IFH and MVB would agree to a termination fee equal to 4% of the transaction value, or roughly $3.9 million, and setting the threshold for the double-trigger termination right at a 17.5% reduction in MVB’s stock price relative to the NASDAQ Bank Index and MVB’s own historical stock price in the 20 trading days prior to the deal’s announcement.

IFH’s board unanimously approved the deal on Aug. 10; MVB’s board unanimously backed it the next day. It was announced on Aug. 12.

The deal, expected to close in the first quarter, priced IFH at 128% of its tangible book value.  The transaction should be immediately accretive to MVB’s tangible book value and about 15% accretive to its 2023 earnings per share.

“Even in wet track market conditions, MVB continues to be opportunistic and look for deals that make sense to our business model,” Mazza said in a press release announcing the deal.

“This acquisition accelerates both our SBA and strategic lending partnerships growth vehicles to the benefit of our clients and shareholders,” Mazza added. “Both strong companies on our own, together we become a national leader in government guaranteed lending, specifically SBA and USDA lending.”
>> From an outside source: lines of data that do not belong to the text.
Lysine biosynthesis, succinyl-DAP pathway, aspartate => lysine (module M00016, partly present)
(1) L-Aspartate <=> 4-Phospho-L-aspartate. Reaction R00480 (WPS_12130), as in step 1 of module M00018.
(2) 4-Phospho-L-aspartate <=> L-Aspartate 4-semialdehyde. Reaction R02291 (asd), as in step 2 of module M00018.
(3) L-Aspartate 4-semialdehyde <=> (2S,4S)-4-Hydroxy-2,3,4,5-tetrahydrodipicolinate. L-Aspartate 4-semialdehyde + Pyruvate <=> (2S,4S)-4-Hydroxy-2,3,4,5-tetrahydrodipicolinate + H2O (R10147, EC 4.3.3.7). Catalysed by 4-hydroxy-tetrahydrodipicolinate synthase: dapA_1 (WPS_12140), dapA_2 (WPS_24980), dapA_3 (WPS_26760), WPS_33090.
(4) (2S,4S)-4-Hydroxy-2,3,4,5-tetrahydrodipicolinate <=> 2,3,4,5-Tetrahydrodipicolinate. 2,3,4,5-Tetrahydrodipicolinate + NAD+ + H2O <=> (2S,4S)-4-Hydroxy-2,3,4,5-tetrahydrodipicolinate + NADH + H+ (R04198, EC 1.17.1.8). Catalysed by 4-hydroxy-tetrahydrodipicolinate reductase: dapB (WPS_12110). Alternatively: 2,3,4,5-Tetrahydrodipicolinate + NADP+ + H2O <=> (2S,4S)-4-Hydroxy-2,3,4,5-tetrahydrodipicolinate + NADPH + H+ (R04199, EC 1.17.1.8). Catalysed by 4-hydroxy-tetrahydrodipicolinate reductase: dapB.
(5) 2,3,4,5-Tetrahydrodipicolinate <=> N-Succinyl-2-L-amino-6-oxoheptanedioate. Succinyl-CoA + 2,3,4,5-Tetrahydrodipicolinate + H2O <=> CoA + N-Succinyl-2-L-amino-6-oxoheptanedioate (R04365, EC 2.3.1.117). Catalysed by 2,3,4,5-tetrahydropyridine-2,6-dicarboxylate N-succinyltransferase: dapD (WPS_13980).
(6) N-Succinyl-2-L-amino-6-oxoheptanedioate <=> N-Succinyl-LL-2,6-diaminoheptanedioate. N-Succinyl-LL-2,6-diaminoheptanedioate + 2-Oxoglutarate <=> N-Succinyl-2-L-amino-6-oxoheptanedioate + L-Glutamate (R04475, EC 2.6.1.17). Catalysed by acetylornithine/N-succinyldiaminopimelate aminotransferase: argD_1.
(7) N-Succinyl-LL-2,6-diaminoheptanedioate <=> LL-2,6-Diaminoheptanedioate. Reaction R02734. No gene of this genome is placed on this step.
(8) LL-2,6-Diaminoheptanedioate <=> meso-2,6-Diaminoheptanedioate (R02735, EC 5.1.1.7). Catalysed by diaminopimelate epimerase: WPS_10840.
(9) meso-2,6-Diaminoheptanedioate <=> L-Lysine. meso-2,6-Diaminoheptanedioate <=> L-Lysine + CO2 (R00451, EC 4.1.1.20). Catalysed by diaminopimelate decarboxylase: lysA (WPS_34920).

Methionine biosynthesis, aspartate => homoserine => methionine (module M00017, partly present)
(1) L-Aspartate <=> 4-Phospho-L-aspartate. Reaction R00480 (WPS_12130), as in step 1 of module M00018.
(2) 4-Phospho-L-aspartate <=> L-Aspartate 4-semialdehyde. Reaction R02291 (asd), as in step 2 of module M00018.
(3) L-Aspartate 4-semialdehyde <=> L-Homoserine. Reaction R01773 (WPS_11120, WPS_27260), as in step 3 of module M00018. Alternatively: Reaction R01775 (WPS_11120, WPS_27260), as in step 3 of module M00018.
(4) L-Homoserine <=> O-Succinyl-L-homoserine. Succinyl-CoA + L-Homoserine <=> CoA + O-Succinyl-L-homoserine (R01777, EC 2.3.1.46). Catalysed by homoserine O-acetyltransferase/O-succinyltransferase: metX (WPS_27270).
(5) O-Succinyl-L-homoserine <=> L-Cystathionine. O-Succinyl-L-homoserine + L-Cysteine <=> L-Cystathionine + Succinate (R03260, EC 2.5.1.48). Catalysed by cystathionine gamma-synthase: WPS_11760.
(6) From the product of step 3: L-Homoserine <=> O-Phospho-L-homoserine. Reaction R01771 (thrB, WPS_10490), as in step 4 of module M00018.
(7) O-Phospho-L-homoserine <=> L-Cystathionine. Reaction R13363. No gene of this genome is placed on this step.
(8) L-Cystathionine <=> L-Homocysteine. Reaction R01286. No gene of this genome is placed on this step.
(9) L-Homocysteine <=> L-Methionine. 5-Methyltetrahydrofolate + L-Homocysteine <=> Tetrahydrofolate + L-Methionine (R00946, EC 2.1.1.13). Catalysed by 5-methyltetrahydrofolate--homocysteine methyltransferase: WPS_24660. Alternatively: 5-Methyltetrahydropteroyltri-L-glutamate + L-Homocysteine <=> Tetrahydropteroyltri-L-glutamate + L-Methionine (R04405, EC 2.1.1.14). Catalysed by 5-methyltetrahydropteroyltriglutamate--homocysteine methyltransferase: WPS_29770.

Photorespiration (module M00532, partly present)
(1) D-Ribulose 1,5-bisphosphate <=> 2-Phosphoglycolate + 3-Phospho-D-glycerate. D-Ribulose 1,5-bisphosphate + Oxygen <=> 3-Phospho-D-glycerate + 2-Phosphoglycolate (R03140, EC 4.1.1.39). Catalysed by ribulose-bisphosphate carboxylase large chain: cbbL; ribulose-bisphosphate carboxylase small chain: WPS_15580.
(2) 2-Phosphoglycolate <=> Glycolate. Reaction R01334. No gene of this genome is placed on this step.
(3) Glycolate + Oxygen <=> Glyoxylate + Hydrogen peroxide (R00475, EC 1.1.3.15). Catalysed by glycolate dehydrogenase FAD-linked subunit: WPS_01600, WPS_09400, glcD (WPS_09690); glycolate dehydrogenase FAD-binding subunit: WPS_09390, WPS_09700; glycolate dehydrogenase iron-sulfur subunit: glcF (WPS_09710), WPS_17290.
(4) Hydrogen peroxide => Oxygen. 2 Hydrogen peroxide <=> Oxygen + 2 H2O (R00009, EC 1.11.1.6). Catalysed by catalase: WPS_20520.
(5) From the product of step 3: Glyoxylate + L-Glutamate <=> 2-Oxoglutarate + Glycine. Glycine + 2-Oxoglutarate <=> Glyoxylate + L-Glutamate (R00372, EC 2.6.1.44, 2.6.1.-). Catalysed by alanine-glyoxylate transaminase / serine-glyoxylate transaminase / serine-pyruvate transaminase: WPS_34300; 2-aminoadipate transaminase: avtA (WPS_29290).
* Alternative to step 5: Glyoxylate <=> Glycine. L-Alanine + Glyoxylate <=> Pyruvate + Glycine (R00369, EC 2.6.1.44, 2.6.1.-). Catalysed by alanine-glyoxylate transaminase / serine-glyoxylate transaminase / serine-pyruvate transaminase: WPS_34300; 2-aminoadipate transaminase: avtA.
(6) Glycine <=> L-Serine. 5,10-Methylenetetrahydrofolate + Glycine + H2O <=> Tetrahydrofolate + L-Serine (R00945, EC 2.1.2.1). Catalysed by glycine hydroxymethyltransferase: glyA (WPS_34500).
(7) L-Serine + Glyoxylate <=> Hydroxypyruvate + Glycine (R00588, EC 2.6.1.45). Catalysed by alanine-glyoxylate transaminase / serine-glyoxylate transaminase / serine-pyruvate transaminase: WPS_34300.
(8) Hydroxypyruvate <=> D-Glycerate. D-Glycerate + NAD+ <=> Hydroxypyruvate + NADH + H+ (R01388, EC 1.1.1.81). Catalysed by glyoxylate/hydroxypyruvate/2-ketogluconate reductase: WPS_08470. Alternatively: D-Glycerate + NADP+ <=> Hydroxypyruvate + NADPH + H+ (R01392, EC 1.1.1.79, 1.1.1.81). Catalysed by glyoxylate/hydroxypyruvate/2-ketogluconate reductase: WPS_08470.
(9) D-Glycerate <=> 3-Phospho-D-glycerate. Reaction R01514. No gene of this genome is placed on this step.
(10) From the product of step 7: Glycine <=> Ammonia. Reaction R01221 (gcvPA, gcvPB, WPS_07000, gcvT, gcvH), as in step 4 of module M00621.
Pathway: Pentose and glucuronate interconversions - Pseudomonas aeruginosa LES431
KEGG pathway pael00040
Organism: Pseudomonas aeruginosa LES431 (Prokaryotes > Bacteria > other Gammaproteobacteria > Pseudomonas)
Class: Metabolism > Carbohydrate metabolism

Reactions
- UDP-glucose <=> UDP-glucuronate. UDP-glucose + H2O + 2 NAD+ <=> UDP-glucuronate + 2 NADH + 2 H+ (R00286, EC 1.1.1.22). Catalysed by UDPglucose 6-dehydrogenase: T223_07340, T223_16855.
- D-Xylulose <=> D-Xylulose 5-phosphate. ATP + D-Xylulose <=> ADP + D-Xylulose 5-phosphate (R01639, EC 2.7.1.17). Catalysed by xylulokinase: T223_15135.
- D-Glucose 1-phosphate => UDP-glucose. UTP + D-Glucose 1-phosphate <=> Diphosphate + UDP-glucose (R00289, EC 2.7.7.9). Catalysed by UTP--glucose-1-phosphate uridylyltransferase: T223_16850.
- 2,5-Dioxopentanoate => 2-Oxoglutarate. 2,5-Dioxopentanoate + NADP+ + H2O <=> 2-Oxoglutarate + NADPH + H+ (R00264, EC 1.2.1.26). Catalysed by 2,5-dioxopentanoate dehydrogenase: T223_15875, T223_20740.
- D-Ribulose 5-phosphate <=> D-Xylulose 5-phosphate (R01529, EC 5.1.3.1). Catalysed by ribulose-phosphate 3-epimerase: T223_03075.
- D-Ribulose 1-phosphate <=> Glycerone phosphate + Glycolaldehyde (R12696, EC 4.1.2.17). Catalysed by L-fuculose-phosphate aldolase: T223_01110.
- H+ + Cis-hexadec-9-enoyl-[acyl-carrier protein] (n-C16:1) + Phosphate -> Acyl carrier protein + Hexadecanoyl-phosphate (n-C16:1) in the cytosol. Acyl-(acyl carrier protein):phosphate acyltransferase (C16:1), encoded by SEED_fig_6666666_304704_peg_2754 or (SEED_fig_6666666_304704_peg_2754 and SEED_fig_6666666_304704_peg_2758).
- Glycerol 3-phosphate + Hexadecanoyl-phosphate (n-C16:1) -> 1-hexadec-9-enoyl-sn-glycerol 3-phosphate + H+ + Phosphate in the cytosol. Acyl-phosphate:glycerol-3-phosphate acyltransferase (C16:1), encoded by SEED_fig_6666666_304704_peg_4150.
- 1-hexadec-9-enoyl-sn-glycerol 3-phosphate + Cis-hexadec-9-enoyl-[acyl-carrier protein] (n-C16:1) -> Acyl carrier protein + 1,2-dihexadec-9-enoyl-sn-glycerol 3-phosphate in the cytosol. 1-hexadec-7-enoyl-sn-glycerol 3-phosphate O-acyltransferase (n-C16:1) (EC 2.3.1.51), encoded by SEED_fig_6666666_304704_peg_1361 or SEED_fig_6666666_304704_peg_188.
- CTP + H+ + 1,2-dihexadec-9-enoyl-sn-glycerol 3-phosphate -> CDP-1,2-dihexadec-9-enoylglycerol + Diphosphate in the cytosol. CDP-diacylglycerol synthetase (n-C16:1) (EC 2.7.7.41), encoded by SEED_fig_6666666_304704_peg_3134.
- CDP-1,2-dihexadec-9-enoylglycerol + Glycerol 3-phosphate -> CMP + H+ + Phosphatidylglycerophosphate (dihexadec-9-enoyl, n-C16:1) in the cytosol. Phosphatidylglycerol synthase (n-C16:1) (EC 2.7.8.5), encoded by SEED_fig_6666666_304704_peg_783.
- H2O + Phosphatidylglycerophosphate (dihexadec-9-enoyl, n-C16:1) -> Phosphatidylglycerol (dihexadec-9-enoyl, n-C16:1) + Phosphate in the cytosol. Phosphatidylglycerol phosphate phosphatase (n-C16:1) (EC 3.1.3.27), encoded by SEED_fig_6666666_304704_peg_3125 or SEED_fig_6666666_304704_peg_552.
- CDP-1,2-dihexadec-9-enoylglycerol + L-Serine -> CMP + H+ + Phosphatidylserine (dihexadec-9-enoyl, n-C16:1) in the cytosol. Phosphatidylserine syntase (n-C16:1) (EC 2.7.8.8), encoded by SEED_fig_6666666_304704_peg_1982.
- H+ + Phosphatidylserine (dihexadec-9-enoyl, n-C16:1) -> CO2 + Phosphatidylethanolamine (dihexadec-9enoyl, n-C16:1) in the cytosol. Phosphatidylserine decarboxylase (n-C16:1) (EC 4.1.1.65), encoded by SEED_fig_6666666_304704_peg_4099.
- H2O + 1,2-dihexadec-9-enoyl-sn-glycerol 3-phosphate -> 1,2-Diacyl-sn-glycerol (dihexadec-9-enoyl, n-C16:1) + Phosphate in the cytosol. Phosphatidate phosphatase (n-C16:1), encoded by SEED_fig_6666666_304704_peg_552.
- 1,2-Diacyl-sn-glycerol (dihexadec-9-enoyl, n-C16:1) + ATP -> ADP + H+ + 1,2-dihexadec-9-enoyl-sn-glycerol 3-phosphate in the cytosol. Diacylglycerol kinase (n-C16:1), encoded by SEED_fig_6666666_304704_peg_2861.
- H2O + Hexadecanoyl-phosphate (n-C16:1) -> 2 H+ + Hexadecenoate (n-C16:1) + Phosphate in the cytosol. Acylphosphatase (C16:1), encoded by SEED_fig_6666666_304704_peg_1641.
- 2-Acyl-sn-glycero-3-phosphoethanolamine (n-C16:1) + ATP + Hexadecenoate (n-C16:1) -> AMP + Phosphatidylethanolamine (dihexadec-9enoyl, n-C16:1) + Diphosphate in the cytosol. 2-acyl-glycerophospho-ethanolamine acyltransferase (n-C16:1), encoded by SEED_fig_6666666_304704_peg_2802.
- 2-Acyl-sn-glycero-3-phosphoglycerol (n-C16:1) + ATP + Hexadecenoate (n-C16:1) -> AMP + Phosphatidylglycerol (dihexadec-9-enoyl, n-C16:1) + Diphosphate in the cytosol. 2-acyl-glycerophospho-glycerol acyltransferase (n-C16:1), encoded by SEED_fig_6666666_304704_peg_2802.
One subsystem of blankName (QuantitativeBiology/ai-hackathon-humangem), a genome-scale metabolic model of Homo sapiens: 4157 reactions and 563 genes (part 13 of 19).

- retinoyl-glucuronide [endoplasmic reticulum] -> retinoyl-glucuronide [cytosol]. MAR08715, no gene assigned.
- retinoyl-glucuronide [cytosol] -> retinoyl-glucuronide [extracellular]. MAR08714, no gene assigned.
- 13-cis-retinoate [cytosol] -> 13-cis-retinoate [endoplasmic reticulum]. MAR08716, no gene assigned.
- 13-cis-retinoyl-glucuronide [endoplasmic reticulum] -> 13-cis-retinoyl-glucuronide [cytosol]. MAR08719, no gene assigned.
- 13-cis-retinoyl-glucuronide [cytosol] -> 13-cis-retinoyl-glucuronide [extracellular]. MAR08718, no gene assigned.
- testosterone glucuronide [cytosol] <-> testosterone glucuronide [endoplasmic reticulum]. MAR08851, no gene assigned.
- thromboxane A2 [cytosol] <-> thromboxane A2 [endoplasmic reticulum]. MAR08855, no gene assigned.
- 4-hydroxy-17beta-estradiol [cytosol] <-> 4-hydroxy-17beta-estradiol [endoplasmic reticulum]. MAR08906, no gene assigned.
- mannose [endoplasmic reticulum] -> mannose [cytosol]. MAR08919, no gene assigned.
- methanol [cytosol] <-> methanol [endoplasmic reticulum]. MAR08921, no gene assigned.
- 1,2-diacylglycerol-LD-PE pool [endoplasmic reticulum] -> 1,2-diacylglycerol-LD-PE pool [cytosol]. MAR09625, no gene assigned.
- LacCer pool [endoplasmic reticulum] <-> LacCer pool [cytosol]. MAR09627, no gene assigned.
- LacCer pool [cytosol] <-> LacCer pool [extracellular]. MAR09640, no gene assigned.
- LacCer pool [cytosol] <-> LacCer pool [lysosome]. MAR08202, no gene assigned.
- LacCer pool [cytosol] <-> LacCer pool [Golgi apparatus]. MAR08145, no gene assigned.
- GSSG [endoplasmic reticulum] <-> GSSG [cytosol]. MAR09628, no gene assigned.
- ATP [cytosol] + GSSG [cytosol] + H2O [cytosol] -> ADP [cytosol] + GSSG [extracellular] + H+ [cytosol] + Pi [cytosol]. Oxidized Glutathione Irreversible Active Transport (Rbc), no gene assigned. PMID 21749716.
- gpi_sig [endoplasmic reticulum] <-> gpi_sig [cytosol]. MAR09629, no gene assigned.
- gpi_sig [cytosol] <-> gpi_sig [extracellular]. MAR09635, no gene assigned.
- m3gacpail_prot heparan sulfate [endoplasmic reticulum] <-> m3gacpail_prot heparan sulfate [cytosol]. MAR09630, no gene assigned.
- m3gacpail_prot heparan sulfate [cytosol] <-> m3gacpail_prot heparan sulfate [extracellular]. MAR09658, no gene assigned.
- mem2emgacpail_prot heparan sulfate [endoplasmic reticulum] <-> mem2emgacpail_prot heparan sulfate [cytosol]. MAR09631, no gene assigned.
- mem2emgacpail_prot heparan sulfate [cytosol] <-> mem2emgacpail_prot heparan sulfate [extracellular]. MAR09663, no gene assigned.
- dem2emgacpail_prot heparan sulfate [endoplasmic reticulum] <-> dem2emgacpail_prot heparan sulfate [cytosol]. MAR09632, no gene assigned.
- dem2emgacpail_prot heparan sulfate [cytosol] <-> dem2emgacpail_prot heparan sulfate [extracellular]. MAR09654, no gene assigned.
- dgpi_prot heparan sulfate [endoplasmic reticulum] <-> dgpi_prot heparan sulfate [cytosol]. MAR09633, no gene assigned.
- dgpi_prot heparan sulfate [cytosol] <-> dgpi_prot heparan sulfate [extracellular]. MAR09653, no gene assigned.
- ethanolamine-phosphate [endoplasmic reticulum] <-> ethanolamine-phosphate [cytosol]. MAR09634, no gene assigned.
- ethanolamine-phosphate [extracellular] <-> ethanolamine-phosphate [cytosol]. Transport of Ethanolamine Phosphate, no gene assigned.
- deoxycholoyl-CoA [endoplasmic reticulum] <-> deoxycholoyl-CoA [cytosol]. MAR09716, no gene assigned.
- deoxycholoyl-CoA [cytosol] <-> deoxycholoyl-CoA [peroxisome]. MAR01836, no gene assigned.
- phosphatidate-LD-PC pool [endoplasmic reticulum] -> phosphatidate-LD-PC pool [cytosol]. MAR09724, no gene assigned.
- glycophosphatidylinositol-(GPI)-anchored-protein-precursor [endoplasmic reticulum] <-> glycophosphatidylinositol-(GPI)-anchored-protein-precursor [cytosol]. MAR09732, no gene assigned.
- glycophosphatidylinositol-(GPI)-anchored-protein-precursor [cytosol] <-> glycophosphatidylinositol-(GPI)-anchored-protein-precursor [extracellular]. MAR09731, no gene assigned.
- 10-formyl-THF [cytosol] <-> 10-formyl-THF [mitochondria]. 10-Formyltetrahydrofolate Mitochondrial Transport via Diffusion, no gene assigned. PMID 11375437.
- 5-hydroxy-L-tryptophan [cytosol] + ATP [cytosol] + H2O [cytosol] -> 5-hydroxy-L-tryptophan [extracellular] + ADP [cytosol] + H+ [cytosol] + Pi [cytosol]. 5-Hydroxy-L-Tryptophan Secretion via Secretory Vesicle (ATP Driven) (EC 1.13.11.52), encoded by SLC18A1 or SLC18A2. PMID 12827358, 15383652.
- provitamin D3 [endoplasmic reticulum] <-> provitamin D3 [cytosol]. Cholesterol Precursor Intracellular Transport, no gene assigned.
- ATP [cytosol] + H2O [cytosol] + provitamin D3 [cytosol] -> ADP [cytosol] + H+ [cytosol] + Pi [cytosol] + provitamin D3 [extracellular]. Transport of Cholesta-5, 7-Dien-3Beta-Ol, Active Transport (EC 3.1.1.4), no gene assigned.
- provitamin D3 [cytosol] <-> provitamin D3 [extracellular]. Transport of Cholesta-5, 7-Dien-3Beta-Ol, Diffusion (EC 3.1.1.4), no gene assigned.
- acetyl-CoA [cytosol] <-> acetyl-CoA [endoplasmic reticulum]. Acetyl Coenzyme A Transport, encoded by SLC33A1.
- (7Z,10Z,13Z,16Z)-docosatetraenoyl-CoA [cytosol] <-> (7Z,10Z,13Z,16Z)-docosatetraenoyl-CoA [peroxisome]. Fatty Acid Intracellular Transport, no gene assigned.
- adrenaline [cytosol] + ATP [cytosol] + H2O [cytosol] -> ADP [cytosol] + adrenaline [extracellular] + H+ [cytosol] + Pi [cytosol]. Adrenaline Secretion via Secretory Vesicle (ATP Driven), encoded by SLC18A1 or SLC18A2. PMID 12827358, 15383652.
- ATP [cytosol] + H2O [cytosol] -> ADP [cytosol] + H+ [lysosome] + Pi [cytosol]. V-Type ATPase, H+ Transporting, Lysosomal (EC 3.6.3.14), encoded by ((ATP6V0A4 and ATP6V0E1 and ATP6V0B and ATP6V0D2 and ATP6V0C) or (ATP6V0E1 and ATP6V0B and ATP6V0D2 and ATP6V0A2 and ATP6V0C) or (ATP6V0A4 and ATP6V0E1 and ATP6V0B and ATP6V0D1 and ATP6V0C) or (ATP6V0A1 and ATP6V0E1 and ATP6V0B and ATP6V0D2 and ATP6V0C) or (ATP6V0A1 and ATP6V0E1 and ATP6V0B and ATP6V0D1 and ATP6V0C) or (TCIRG1 and ATP6V0E1 and ATP6V0B and ATP6V0D1 and ATP6V0C) or (ATP6V0E1 and ATP6V0B and ATP6V0D1 and ATP6V0A2 and ATP6V0C) or (TCIRG1 and ATP6V0E1 and ATP6V0B and ATP6V0D2 and ATP6V0C)) and ((ATP6V1H and ATP6V1D and ATP6V1A and ATP6V1F and ATP6V1G1 and ATP6V1B2 and ATP6V1C1 and ATP6V1E2) or (ATP6V1H and ATP6V1D and ATP6V1A and ATP6V1B1 and ATP6V1F and ATP6V1G1 and ATP6V1C1 and ATP6V1E2) or (ATP6V1H and ATP6V1D and ATP6V1A and ATP6V1F and ATP6V1G1 and ATP6V1C2 and ATP6V1B2 and ATP6V1E2) or (ATP6V1H and ATP6V1D and ATP6V1A and ATP6V1F and ATP6V1E1 and ATP6V1G1 and ATP6V1B2 and ATP6V1C1) or (ATP6V1H and ATP6V1D and ATP6V1A and ATP6V1B1 and ATP6V1F and ATP6V1E1 and ATP6V1G1 and ATP6V1C1) or (ATP6V1H and ATP6V1D and ATP6V1A and ATP6V1F and ATP6V1B2 and ATP6V1C1 and ATP6V1G2 and ATP6V1E2) or (ATP6V1H and ATP6V1D and ATP6V1A and ATP6V1F and ATP6V1C2 and ATP6V1B2 and ATP6V1G2 and ATP6V1E2) or (ATP6V1H and ATP6V1D and ATP6V1A and ATP6V1F and ATP6V1E1 and ATP6V1B2 and ATP6V1C1 and ATP6V1G2) or (ATP6V1H and ATP6V1D and ATP6V1A and ATP6V1B1 and ATP6V1F and ATP6V1E1 and ATP6V1G3 and ATP6V1C1) or (ATP6V1H and ATP6V1D and ATP6V1A and ATP6V1F and ATP6V1C2 and ATP6V1B2 and ATP6V1G3 and ATP6V1E2) or (ATP6V1H and ATP6V1D and ATP6V1A and ATP6V1B1 and ATP6V1F and ATP6V1E1 and ATP6V1C2 and ATP6V1G2) or (ATP6V1H and ATP6V1D and ATP6V1A and ATP6V1B1 and ATP6V1F and ATP6V1C2 and ATP6V1G2 and ATP6V1E2) or (ATP6V1H and ATP6V1D and ATP6V1A and ATP6V1B1 and ATP6V1F and ATP6V1E1 and ATP6V1C1 and ATP6V1G2) or (ATP6V1H and ATP6V1D and ATP6V1A and ATP6V1F and ATP6V1B2 and ATP6V1G3 and ATP6V1C1 and ATP6V1E2) or (ATP6V1H and ATP6V1D and ATP6V1A and ATP6V1F and ATP6V1E1 and ATP6V1B2 and ATP6V1G3 and ATP6V1C1) or (ATP6V1H and ATP6V1D and ATP6V1A and ATP6V1B1 and ATP6V1F and ATP6V1C1 and ATP6V1G2 and ATP6V1E2) or (ATP6V1H and ATP6V1D and ATP6V1A and ATP6V1B1 and ATP6V1F and ATP6V1G3 and ATP6V1C1 and ATP6V1E2) or (ATP6V1H and ATP6V1D and ATP6V1A and ATP6V1F and ATP6V1E1 and ATP6V1C2 and ATP6V1B2 and ATP6V1G3) or (ATP6V1H and ATP6V1D and ATP6V1A and ATP6V1F and ATP6V1E1 and ATP6V1C2 and ATP6V1B2 and ATP6V1G2) or (ATP6V1H and ATP6V1D and ATP6V1A and ATP6V1B1 and ATP6V1F and ATP6V1E1 and ATP6V1C2 and ATP6V1G3) or (ATP6V1H and ATP6V1D and ATP6V1A and ATP6V1B1 and ATP6V1F and ATP6V1C2 and ATP6V1G3 and ATP6V1E2) or (ATP6V1H and ATP6V1D and ATP6V1A and ATP6V1B1 and ATP6V1F and ATP6V1G1 and ATP6V1C2 and ATP6V1E2) or (ATP6V1H and ATP6V1D and ATP6V1A and ATP6V1B1 and ATP6V1F and ATP6V1E1 and ATP6V1G1 and ATP6V1C2) or (ATP6V1H and ATP6V1D and ATP6V1A and ATP6V1F and ATP6V1E1 and ATP6V1G1 and ATP6V1C2 and ATP6V1B2)). PMID 10224039, 12628346.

Bergevin will join MVB’s executive leadership team. Riddick Skinner, IFH’s executive vice president of government lending, and Mike Breckheimer, executive vice president of corporate strategy, will also join MVB.

The recent filing disclosed that Bergevin will serve as chief revenue officer. Steven Crouse, IFH’s chief financial officer, will have the same role at MVB.

Bergevin will receive a $475,000 salary. He also agreed to 12-month noncompete and nonsolicitation agreements.

MVB plans to cut about 30% of IFH’s annual noninterest expenses. It expects to incur $10.5 million of merger-related expenses.